- [Work request]
Going down the data below, set down exactly the line with "The model file" and each line after it through the line with "- H+ + Methylglyoxal + NADH"; no other lines.

- [Given information]
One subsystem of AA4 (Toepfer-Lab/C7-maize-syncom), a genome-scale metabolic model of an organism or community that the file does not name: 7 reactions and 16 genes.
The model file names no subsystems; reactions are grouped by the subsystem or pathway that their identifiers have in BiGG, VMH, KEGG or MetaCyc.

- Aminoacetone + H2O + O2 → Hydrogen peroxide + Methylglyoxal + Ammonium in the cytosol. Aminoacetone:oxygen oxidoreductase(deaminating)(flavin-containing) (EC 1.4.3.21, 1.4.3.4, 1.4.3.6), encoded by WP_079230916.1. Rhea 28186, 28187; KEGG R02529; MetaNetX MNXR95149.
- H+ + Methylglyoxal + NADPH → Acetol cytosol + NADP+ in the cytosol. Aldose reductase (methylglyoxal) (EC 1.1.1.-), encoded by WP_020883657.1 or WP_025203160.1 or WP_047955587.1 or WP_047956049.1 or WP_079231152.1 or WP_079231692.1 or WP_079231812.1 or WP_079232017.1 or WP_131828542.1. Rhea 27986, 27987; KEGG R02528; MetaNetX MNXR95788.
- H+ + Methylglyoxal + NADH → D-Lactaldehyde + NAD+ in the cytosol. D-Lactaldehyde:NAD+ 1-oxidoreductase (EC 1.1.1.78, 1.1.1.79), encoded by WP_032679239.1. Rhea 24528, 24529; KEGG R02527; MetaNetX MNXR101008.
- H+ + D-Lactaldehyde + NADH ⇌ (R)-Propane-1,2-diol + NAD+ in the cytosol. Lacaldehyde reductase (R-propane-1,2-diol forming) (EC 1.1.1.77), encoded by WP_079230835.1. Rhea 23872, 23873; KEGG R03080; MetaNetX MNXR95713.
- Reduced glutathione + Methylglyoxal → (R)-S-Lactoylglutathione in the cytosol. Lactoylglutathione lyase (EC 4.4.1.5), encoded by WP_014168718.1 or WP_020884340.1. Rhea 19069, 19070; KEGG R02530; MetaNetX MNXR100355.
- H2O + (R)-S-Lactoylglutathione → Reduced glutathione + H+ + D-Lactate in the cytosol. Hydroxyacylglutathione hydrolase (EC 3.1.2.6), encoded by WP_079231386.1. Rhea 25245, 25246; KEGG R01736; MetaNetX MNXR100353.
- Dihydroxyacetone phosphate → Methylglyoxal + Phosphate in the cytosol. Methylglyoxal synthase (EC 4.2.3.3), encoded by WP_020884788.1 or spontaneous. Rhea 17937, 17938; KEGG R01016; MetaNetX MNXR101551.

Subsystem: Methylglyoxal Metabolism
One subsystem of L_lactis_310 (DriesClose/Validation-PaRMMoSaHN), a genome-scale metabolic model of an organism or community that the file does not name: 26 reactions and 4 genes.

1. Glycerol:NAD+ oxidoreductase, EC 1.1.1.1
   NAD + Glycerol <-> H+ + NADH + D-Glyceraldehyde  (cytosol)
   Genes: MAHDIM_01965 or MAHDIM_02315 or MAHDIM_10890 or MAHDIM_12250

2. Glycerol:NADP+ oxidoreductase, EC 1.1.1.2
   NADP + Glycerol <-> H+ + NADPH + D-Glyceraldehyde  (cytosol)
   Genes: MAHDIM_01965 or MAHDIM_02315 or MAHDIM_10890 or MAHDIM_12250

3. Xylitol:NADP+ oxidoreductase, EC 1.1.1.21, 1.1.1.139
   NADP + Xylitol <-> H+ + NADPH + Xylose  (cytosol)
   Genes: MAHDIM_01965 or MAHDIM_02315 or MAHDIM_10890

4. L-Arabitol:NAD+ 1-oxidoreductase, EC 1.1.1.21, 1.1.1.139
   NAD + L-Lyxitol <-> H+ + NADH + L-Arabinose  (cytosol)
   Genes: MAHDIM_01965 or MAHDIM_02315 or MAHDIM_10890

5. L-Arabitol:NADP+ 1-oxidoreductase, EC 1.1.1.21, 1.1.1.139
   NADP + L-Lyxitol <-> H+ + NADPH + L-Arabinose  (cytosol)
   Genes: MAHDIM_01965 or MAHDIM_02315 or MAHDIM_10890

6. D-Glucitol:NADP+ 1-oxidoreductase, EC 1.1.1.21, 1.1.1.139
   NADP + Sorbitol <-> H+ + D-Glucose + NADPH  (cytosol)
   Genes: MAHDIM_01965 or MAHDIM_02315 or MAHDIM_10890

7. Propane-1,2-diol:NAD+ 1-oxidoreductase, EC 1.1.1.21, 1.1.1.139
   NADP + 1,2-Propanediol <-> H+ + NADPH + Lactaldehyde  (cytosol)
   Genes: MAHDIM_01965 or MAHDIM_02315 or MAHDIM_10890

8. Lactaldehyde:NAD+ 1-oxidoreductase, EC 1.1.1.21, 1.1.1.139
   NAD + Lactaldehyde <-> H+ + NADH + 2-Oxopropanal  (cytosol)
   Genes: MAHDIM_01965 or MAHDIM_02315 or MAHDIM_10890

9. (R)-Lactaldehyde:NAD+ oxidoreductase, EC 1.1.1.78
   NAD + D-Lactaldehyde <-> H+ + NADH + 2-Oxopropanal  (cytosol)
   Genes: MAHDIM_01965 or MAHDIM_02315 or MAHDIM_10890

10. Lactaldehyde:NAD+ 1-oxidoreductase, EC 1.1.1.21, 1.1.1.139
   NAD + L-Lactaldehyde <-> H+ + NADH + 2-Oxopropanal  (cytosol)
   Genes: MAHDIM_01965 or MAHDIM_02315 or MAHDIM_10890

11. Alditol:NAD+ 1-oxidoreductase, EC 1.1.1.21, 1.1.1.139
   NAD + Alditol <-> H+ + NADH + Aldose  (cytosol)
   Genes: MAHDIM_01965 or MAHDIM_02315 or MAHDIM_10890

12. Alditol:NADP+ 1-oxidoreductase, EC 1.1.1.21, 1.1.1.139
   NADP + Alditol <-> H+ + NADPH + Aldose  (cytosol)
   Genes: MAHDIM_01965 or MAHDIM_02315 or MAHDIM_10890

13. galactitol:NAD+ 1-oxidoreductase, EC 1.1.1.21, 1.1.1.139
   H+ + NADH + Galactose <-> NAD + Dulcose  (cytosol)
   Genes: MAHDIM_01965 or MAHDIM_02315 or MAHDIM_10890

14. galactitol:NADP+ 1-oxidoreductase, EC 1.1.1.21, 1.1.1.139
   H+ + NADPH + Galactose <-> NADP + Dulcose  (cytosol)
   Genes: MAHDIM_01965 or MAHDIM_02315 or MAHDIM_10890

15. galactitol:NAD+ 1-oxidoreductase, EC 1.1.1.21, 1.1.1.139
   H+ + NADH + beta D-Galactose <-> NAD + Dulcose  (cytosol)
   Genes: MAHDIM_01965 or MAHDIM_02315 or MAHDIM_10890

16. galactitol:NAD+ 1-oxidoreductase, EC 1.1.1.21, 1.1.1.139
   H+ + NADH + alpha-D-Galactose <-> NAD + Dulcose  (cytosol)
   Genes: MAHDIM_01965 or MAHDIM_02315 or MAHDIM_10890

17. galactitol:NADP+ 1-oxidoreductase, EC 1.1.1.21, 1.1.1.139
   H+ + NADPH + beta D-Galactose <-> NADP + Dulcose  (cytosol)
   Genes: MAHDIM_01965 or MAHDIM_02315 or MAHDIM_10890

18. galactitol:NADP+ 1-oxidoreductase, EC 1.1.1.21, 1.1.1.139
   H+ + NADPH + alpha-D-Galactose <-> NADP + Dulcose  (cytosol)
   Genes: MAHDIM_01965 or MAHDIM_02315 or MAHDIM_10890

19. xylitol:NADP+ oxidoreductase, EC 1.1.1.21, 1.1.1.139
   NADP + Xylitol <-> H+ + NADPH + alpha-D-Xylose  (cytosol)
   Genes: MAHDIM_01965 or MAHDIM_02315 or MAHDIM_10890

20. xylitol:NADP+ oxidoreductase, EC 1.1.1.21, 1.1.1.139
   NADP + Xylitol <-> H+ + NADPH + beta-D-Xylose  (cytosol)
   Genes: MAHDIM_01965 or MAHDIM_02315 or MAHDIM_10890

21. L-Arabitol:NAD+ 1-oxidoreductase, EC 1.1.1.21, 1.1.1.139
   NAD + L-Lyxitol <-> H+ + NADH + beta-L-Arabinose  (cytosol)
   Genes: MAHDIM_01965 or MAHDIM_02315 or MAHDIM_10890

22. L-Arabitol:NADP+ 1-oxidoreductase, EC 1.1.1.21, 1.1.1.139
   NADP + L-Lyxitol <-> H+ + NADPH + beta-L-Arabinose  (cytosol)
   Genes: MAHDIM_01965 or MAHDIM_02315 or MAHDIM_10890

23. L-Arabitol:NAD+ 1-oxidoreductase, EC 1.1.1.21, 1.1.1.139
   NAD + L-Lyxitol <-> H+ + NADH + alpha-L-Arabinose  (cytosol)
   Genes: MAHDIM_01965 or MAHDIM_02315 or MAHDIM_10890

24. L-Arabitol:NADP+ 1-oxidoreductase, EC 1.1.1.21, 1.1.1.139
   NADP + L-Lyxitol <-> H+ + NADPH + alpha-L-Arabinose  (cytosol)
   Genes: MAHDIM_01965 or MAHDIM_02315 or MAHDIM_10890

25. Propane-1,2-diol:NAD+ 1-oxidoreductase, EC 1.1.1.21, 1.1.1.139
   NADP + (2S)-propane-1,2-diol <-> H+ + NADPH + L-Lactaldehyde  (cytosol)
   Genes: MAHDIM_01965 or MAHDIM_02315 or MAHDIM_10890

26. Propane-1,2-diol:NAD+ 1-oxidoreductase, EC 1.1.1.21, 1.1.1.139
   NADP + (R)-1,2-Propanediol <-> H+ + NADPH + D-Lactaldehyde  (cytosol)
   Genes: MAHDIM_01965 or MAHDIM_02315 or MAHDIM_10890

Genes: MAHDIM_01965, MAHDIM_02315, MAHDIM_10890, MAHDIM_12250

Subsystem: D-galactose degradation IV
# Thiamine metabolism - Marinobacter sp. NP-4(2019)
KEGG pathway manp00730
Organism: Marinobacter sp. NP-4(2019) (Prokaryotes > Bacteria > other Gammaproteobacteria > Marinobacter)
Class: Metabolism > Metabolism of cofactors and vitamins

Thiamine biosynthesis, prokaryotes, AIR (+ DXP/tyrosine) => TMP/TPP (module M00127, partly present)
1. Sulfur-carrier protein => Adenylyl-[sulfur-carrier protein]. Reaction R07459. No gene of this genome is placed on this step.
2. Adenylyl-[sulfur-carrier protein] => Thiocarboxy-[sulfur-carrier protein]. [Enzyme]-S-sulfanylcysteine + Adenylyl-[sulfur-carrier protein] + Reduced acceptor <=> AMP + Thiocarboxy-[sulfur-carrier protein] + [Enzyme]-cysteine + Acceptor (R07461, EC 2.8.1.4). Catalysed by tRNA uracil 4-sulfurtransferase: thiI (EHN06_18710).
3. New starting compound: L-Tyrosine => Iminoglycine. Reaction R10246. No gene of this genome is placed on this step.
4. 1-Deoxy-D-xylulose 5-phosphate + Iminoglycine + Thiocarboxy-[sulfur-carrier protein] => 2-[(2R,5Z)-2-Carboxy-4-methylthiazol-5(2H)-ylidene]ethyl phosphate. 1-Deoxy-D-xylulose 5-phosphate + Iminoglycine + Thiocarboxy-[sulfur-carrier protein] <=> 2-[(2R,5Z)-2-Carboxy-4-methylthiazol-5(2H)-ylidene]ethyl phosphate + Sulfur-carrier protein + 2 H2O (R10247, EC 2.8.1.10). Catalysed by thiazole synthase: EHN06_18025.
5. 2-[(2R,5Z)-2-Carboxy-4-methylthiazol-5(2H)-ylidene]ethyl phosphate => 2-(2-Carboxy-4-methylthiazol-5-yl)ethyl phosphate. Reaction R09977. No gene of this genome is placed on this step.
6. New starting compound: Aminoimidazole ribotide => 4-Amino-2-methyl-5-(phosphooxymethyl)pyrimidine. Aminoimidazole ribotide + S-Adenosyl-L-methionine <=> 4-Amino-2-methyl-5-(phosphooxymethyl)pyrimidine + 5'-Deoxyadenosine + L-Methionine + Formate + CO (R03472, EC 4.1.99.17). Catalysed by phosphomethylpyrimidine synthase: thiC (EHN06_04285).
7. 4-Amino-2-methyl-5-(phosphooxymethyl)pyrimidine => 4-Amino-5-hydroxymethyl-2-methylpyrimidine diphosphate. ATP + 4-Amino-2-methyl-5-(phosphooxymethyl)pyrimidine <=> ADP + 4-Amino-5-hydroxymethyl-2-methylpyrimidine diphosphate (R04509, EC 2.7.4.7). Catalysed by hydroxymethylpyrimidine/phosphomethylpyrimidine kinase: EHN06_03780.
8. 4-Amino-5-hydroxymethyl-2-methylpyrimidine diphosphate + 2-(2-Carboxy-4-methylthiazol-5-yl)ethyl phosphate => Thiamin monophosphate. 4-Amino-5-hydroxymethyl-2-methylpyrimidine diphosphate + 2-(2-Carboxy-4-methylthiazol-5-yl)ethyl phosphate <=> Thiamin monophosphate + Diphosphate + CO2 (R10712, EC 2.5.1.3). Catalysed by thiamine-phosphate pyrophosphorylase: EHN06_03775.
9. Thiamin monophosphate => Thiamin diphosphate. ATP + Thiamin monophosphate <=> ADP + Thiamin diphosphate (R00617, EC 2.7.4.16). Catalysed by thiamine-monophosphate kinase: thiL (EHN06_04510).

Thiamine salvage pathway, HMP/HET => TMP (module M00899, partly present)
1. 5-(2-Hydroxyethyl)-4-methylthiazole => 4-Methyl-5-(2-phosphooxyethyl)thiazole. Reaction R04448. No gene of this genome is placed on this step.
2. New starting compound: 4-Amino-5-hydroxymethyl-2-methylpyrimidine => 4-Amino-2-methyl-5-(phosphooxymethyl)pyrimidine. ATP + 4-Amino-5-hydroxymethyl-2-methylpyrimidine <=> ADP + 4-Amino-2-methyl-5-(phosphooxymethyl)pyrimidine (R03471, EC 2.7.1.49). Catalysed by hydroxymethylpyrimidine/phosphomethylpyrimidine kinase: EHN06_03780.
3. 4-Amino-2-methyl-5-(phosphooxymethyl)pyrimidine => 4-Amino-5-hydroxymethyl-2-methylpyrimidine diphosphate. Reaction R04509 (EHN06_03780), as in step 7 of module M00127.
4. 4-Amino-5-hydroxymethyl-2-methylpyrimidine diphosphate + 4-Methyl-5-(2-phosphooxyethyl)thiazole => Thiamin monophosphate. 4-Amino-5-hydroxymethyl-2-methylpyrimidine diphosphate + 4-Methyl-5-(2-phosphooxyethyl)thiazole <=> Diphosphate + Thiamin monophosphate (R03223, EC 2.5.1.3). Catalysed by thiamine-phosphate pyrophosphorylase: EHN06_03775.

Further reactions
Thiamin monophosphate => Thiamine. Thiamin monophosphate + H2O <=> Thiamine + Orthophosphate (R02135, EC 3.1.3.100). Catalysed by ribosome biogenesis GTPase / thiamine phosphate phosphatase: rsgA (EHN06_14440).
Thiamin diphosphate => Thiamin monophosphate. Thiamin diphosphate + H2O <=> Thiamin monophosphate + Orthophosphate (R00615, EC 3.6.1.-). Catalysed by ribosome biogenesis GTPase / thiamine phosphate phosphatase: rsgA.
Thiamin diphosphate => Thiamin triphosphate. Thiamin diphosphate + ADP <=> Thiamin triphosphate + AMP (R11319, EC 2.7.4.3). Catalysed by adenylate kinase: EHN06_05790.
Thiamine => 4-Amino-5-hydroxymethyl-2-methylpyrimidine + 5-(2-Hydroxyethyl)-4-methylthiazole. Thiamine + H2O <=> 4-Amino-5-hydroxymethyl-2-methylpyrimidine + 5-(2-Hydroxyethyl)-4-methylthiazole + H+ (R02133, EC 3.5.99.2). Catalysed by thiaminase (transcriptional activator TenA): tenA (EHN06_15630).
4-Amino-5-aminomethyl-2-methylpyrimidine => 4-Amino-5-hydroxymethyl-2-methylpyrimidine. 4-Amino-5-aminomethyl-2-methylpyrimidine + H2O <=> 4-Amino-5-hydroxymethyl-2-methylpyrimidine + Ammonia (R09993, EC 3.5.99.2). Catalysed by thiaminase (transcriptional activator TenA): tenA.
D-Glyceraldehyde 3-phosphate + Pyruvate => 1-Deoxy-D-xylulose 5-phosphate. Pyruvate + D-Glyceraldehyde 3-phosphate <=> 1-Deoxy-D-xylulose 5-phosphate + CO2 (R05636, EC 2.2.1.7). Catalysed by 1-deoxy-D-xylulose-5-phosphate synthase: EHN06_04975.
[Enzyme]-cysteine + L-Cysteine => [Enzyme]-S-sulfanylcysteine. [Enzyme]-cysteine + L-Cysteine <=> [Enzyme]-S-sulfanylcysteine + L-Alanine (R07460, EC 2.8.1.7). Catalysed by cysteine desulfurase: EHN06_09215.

- [Expected answer]
The model file names no subsystems; reactions are grouped by the subsystem or pathway that their identifiers have in BiGG, VMH, KEGG or MetaCyc.

- Aminoacetone + H2O + O2 → Hydrogen peroxide + Methylglyoxal + Ammonium in the cytosol. Aminoacetone:oxygen oxidoreductase(deaminating)(flavin-containing) (EC 1.4.3.21, 1.4.3.4, 1.4.3.6), encoded by WP_079230916.1. Rhea 28186, 28187; KEGG R02529; MetaNetX MNXR95149.
- H+ + Methylglyoxal + NADPH → Acetol cytosol + NADP+ in the cytosol. Aldose reductase (methylglyoxal) (EC 1.1.1.-), encoded by WP_020883657.1 or WP_025203160.1 or WP_047955587.1 or WP_047956049.1 or WP_079231152.1 or WP_079231692.1 or WP_079231812.1 or WP_079232017.1 or WP_131828542.1. Rhea 27986, 27987; KEGG R02528; MetaNetX MNXR95788.
- H+ + Methylglyoxal + NADH → D-Lactaldehyde + NAD+ in the cytosol. D-Lactaldehyde:NAD+ 1-oxidoreductase (EC 1.1.1.78, 1.1.1.79), encoded by WP_032679239.1. Rhea 24528, 24529; KEGG R02527; MetaNetX MNXR101008.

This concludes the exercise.